The latest trend in AI tooling is systems that optimise themselves. AutoAgent promises to tune your prompts overnight while you sleep. Your agent wakes up smarter, faster, better. It sounds brilliant until you realise what’s actually happening: we’ve automated incompetence.
The feedback loop fallacy
These self-optimising systems work by running thousands of iterations against benchmarks, tweaking parameters, and measuring performance. It’s brute force disguised as intelligence. The real problem isn’t that prompt tuning is tedious. The problem is that most engineers never understood what their prompts were supposed to do in the first place.
You wouldn’t let a system auto-optimise your database queries without understanding your schema. You wouldn’t auto-tune your API rate limits without knowing your traffic patterns. But somehow we think it’s fine to let an agent rewrite its own instructions because “the AI knows best.”
Benchmarks aren’t production
The bigger issue is that these systems optimise for synthetic metrics that rarely match real-world performance. Your agent might get better at answering benchmark questions whilst becoming completely useless at the actual task you built it for.
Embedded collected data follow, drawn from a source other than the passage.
Pentose phosphate pathway in Solimonas flava DSM 18980
Subsystem of EMBL GEMs Solimonas flava DSM 18980, a genome-scale metabolic model of Solimonas flava DSM 18980. It holds 13 reactions and 12 genes.
The model file names no subsystems; reactions are grouped by the subsystem or pathway that their identifiers have in BiGG, VMH, KEGG or MetaCyc.

1. Glucose 6-phosphate dehydrogenase (G6PDH2r), EC 1.1.1.49
   D-Glucose 6-phosphate + NADP+ <-> 6-phospho-D-glucono-1,5-lactone + H+ + NADPH  (cytosol)
   Genes: WP_028006881.1

2. 6-phosphogluconolactonase (PGL), EC 3.1.1.31
   6-phospho-D-glucono-1,5-lactone + H2O -> 6-Phospho-D-gluconate + H+  (cytosol)
   Genes: WP_051277965.1

3. 6-phosphogluconate dehydratase (EDD), EC 4.2.1.12
   6-Phospho-D-gluconate -> 2-Dehydro-3-deoxy-D-gluconate 6-phosphate + H2O  (cytosol)
   Genes: WP_028006882.1

4. 2-dehydro-3-deoxy-phosphogluconate aldolase (EDA), EC 4.1.2.55
   2-Dehydro-3-deoxy-D-gluconate 6-phosphate -> Glyceraldehyde 3-phosphate + Pyruvate  (cytosol)
   Genes: WP_028006883.1

5. Transaldolase (TALA), EC 2.2.1.2
   Glyceraldehyde 3-phosphate + Sedoheptulose 7-phosphate <-> D-Erythrose 4-phosphate + D-Fructose 6-phosphate  (cytosol)
   Genes: WP_028008945.1

6. Sedoheptulose 1,7-bisphosphate D-glyceraldehyde-3-phosphate-lyase (FBA3), EC 4.1.2.13
   Sedoheptulose 1,7-bisphosphate <-> Dihydroxyacetone phosphate + D-Erythrose 4-phosphate  (cytosol)

7. Transketolase (TKT2), EC 2.2.1.1
   D-Erythrose 4-phosphate + D-Xylulose 5-phosphate <-> D-Fructose 6-phosphate + Glyceraldehyde 3-phosphate  (cytosol)
   Genes: WP_028008160.1 or (WP_028007996.1 and WP_028007997.1)

8. Transketolase (TKT1), EC 2.2.1.1
   Alpha-D-Ribose 5-phosphate + D-Xylulose 5-phosphate <-> Glyceraldehyde 3-phosphate + Sedoheptulose 7-phosphate  (cytosol)
   Genes: WP_028008160.1 or (WP_028007996.1 and WP_028007997.1)

9. Phosphofructokinase (s7p) (PFK_3), EC 2.7.1.11
   ATP + Sedoheptulose 7-phosphate -> ADP + H+ + Sedoheptulose 1,7-bisphosphate  (cytosol)
   Genes: WP_028006606.1

10. Glucose 6 phosphate isomerase (G6PI), EC 5.3.1.9
   D-Glucose 6-phosphate <-> Beta D glucose 6 phosphate  (cytosol)
   Genes: WP_028006347.1

11. Beta-D-Glucose-6-phosphate NADP+ 1-oxoreductase (G6PBDH), EC 1.1.1.49
   NADP+ + Beta D glucose 6 phosphate -> 6-phospho-D-glucono-1,5-lactone + H+ + NADPH  (cytosol)
   Genes: WP_028006881.1

12. Ribose-5-phosphate isomerase (RPI), EC 5.3.1.6
   Alpha-D-Ribose 5-phosphate <-> D-Ribulose 5-phosphate  (cytosol)
   Genes: WP_028009400.1

13. Ribulose 5-phosphate 3-epimerase (RPE), EC 5.1.3.1
   D-Ribulose 5-phosphate <-> D-Xylulose 5-phosphate  (cytosol)
   Genes: WP_028006953.1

We’re teaching machines to game tests instead of solving problems.
Good prompt engineering isn’t about finding the magic incantation that boosts your score. It’s about understanding the problem space, knowing your failure modes, and writing instructions that guide the model towards useful behaviour. You can’t automate that understanding away.
Self-optimising agents are a productivity trap. They make bad engineers feel productive whilst making good engineers lazy.